▶ Data in this exercise
++++++++++

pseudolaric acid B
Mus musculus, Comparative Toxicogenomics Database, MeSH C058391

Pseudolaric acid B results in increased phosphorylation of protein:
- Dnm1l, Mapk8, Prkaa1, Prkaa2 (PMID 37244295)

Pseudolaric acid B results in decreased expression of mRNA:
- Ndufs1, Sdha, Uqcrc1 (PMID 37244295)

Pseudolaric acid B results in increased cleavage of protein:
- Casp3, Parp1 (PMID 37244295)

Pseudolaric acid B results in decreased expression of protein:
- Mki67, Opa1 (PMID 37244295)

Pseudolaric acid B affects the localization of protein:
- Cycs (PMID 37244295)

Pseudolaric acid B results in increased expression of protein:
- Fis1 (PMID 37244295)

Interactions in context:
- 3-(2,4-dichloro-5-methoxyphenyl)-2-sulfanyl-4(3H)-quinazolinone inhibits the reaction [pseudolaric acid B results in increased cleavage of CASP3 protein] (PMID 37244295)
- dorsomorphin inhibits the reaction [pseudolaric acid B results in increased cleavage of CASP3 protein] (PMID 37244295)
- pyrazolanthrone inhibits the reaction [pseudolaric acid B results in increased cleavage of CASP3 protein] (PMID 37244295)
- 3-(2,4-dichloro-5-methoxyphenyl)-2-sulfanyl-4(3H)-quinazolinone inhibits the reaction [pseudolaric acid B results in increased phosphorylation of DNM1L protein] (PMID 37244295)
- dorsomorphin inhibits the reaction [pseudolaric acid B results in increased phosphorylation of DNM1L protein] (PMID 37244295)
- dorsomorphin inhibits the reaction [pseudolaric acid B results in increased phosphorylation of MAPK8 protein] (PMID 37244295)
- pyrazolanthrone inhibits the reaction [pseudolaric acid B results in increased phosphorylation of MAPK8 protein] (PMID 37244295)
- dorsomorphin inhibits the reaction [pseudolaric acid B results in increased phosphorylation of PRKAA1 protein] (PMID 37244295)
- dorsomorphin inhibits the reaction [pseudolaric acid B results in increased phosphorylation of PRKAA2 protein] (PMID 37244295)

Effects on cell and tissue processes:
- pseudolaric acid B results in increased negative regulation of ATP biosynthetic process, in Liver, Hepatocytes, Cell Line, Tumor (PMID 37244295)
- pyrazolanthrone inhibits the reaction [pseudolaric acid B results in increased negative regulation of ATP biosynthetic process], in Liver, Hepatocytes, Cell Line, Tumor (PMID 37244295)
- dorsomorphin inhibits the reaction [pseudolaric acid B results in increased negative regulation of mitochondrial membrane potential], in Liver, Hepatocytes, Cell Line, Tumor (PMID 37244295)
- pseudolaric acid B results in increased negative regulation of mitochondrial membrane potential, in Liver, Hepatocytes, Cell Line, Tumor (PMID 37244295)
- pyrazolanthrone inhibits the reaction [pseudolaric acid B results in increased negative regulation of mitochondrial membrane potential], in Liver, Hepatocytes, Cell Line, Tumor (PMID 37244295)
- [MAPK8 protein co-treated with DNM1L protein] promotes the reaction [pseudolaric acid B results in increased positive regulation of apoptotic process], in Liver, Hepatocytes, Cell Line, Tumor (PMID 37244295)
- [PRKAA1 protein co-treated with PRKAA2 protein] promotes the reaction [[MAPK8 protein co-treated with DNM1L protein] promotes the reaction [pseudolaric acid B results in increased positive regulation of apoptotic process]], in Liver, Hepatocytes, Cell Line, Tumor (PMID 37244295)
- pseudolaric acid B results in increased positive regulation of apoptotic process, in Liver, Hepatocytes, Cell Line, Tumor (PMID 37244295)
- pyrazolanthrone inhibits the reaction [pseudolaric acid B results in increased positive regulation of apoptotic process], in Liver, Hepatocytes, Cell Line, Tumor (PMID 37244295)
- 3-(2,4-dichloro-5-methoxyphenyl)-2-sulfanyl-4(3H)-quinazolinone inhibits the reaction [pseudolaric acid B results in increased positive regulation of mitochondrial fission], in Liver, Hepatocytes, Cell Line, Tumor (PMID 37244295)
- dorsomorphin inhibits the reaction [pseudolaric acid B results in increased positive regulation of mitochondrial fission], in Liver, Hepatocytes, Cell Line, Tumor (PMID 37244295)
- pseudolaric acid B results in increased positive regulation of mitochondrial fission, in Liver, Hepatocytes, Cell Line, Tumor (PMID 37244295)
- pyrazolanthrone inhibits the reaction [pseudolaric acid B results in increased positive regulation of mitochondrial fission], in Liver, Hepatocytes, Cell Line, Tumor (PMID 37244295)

++++++++++

▶ Your task
Go through the material above and count the lines that include "mitochondrial". Give the number alone.

▶ Solution to this exercise
7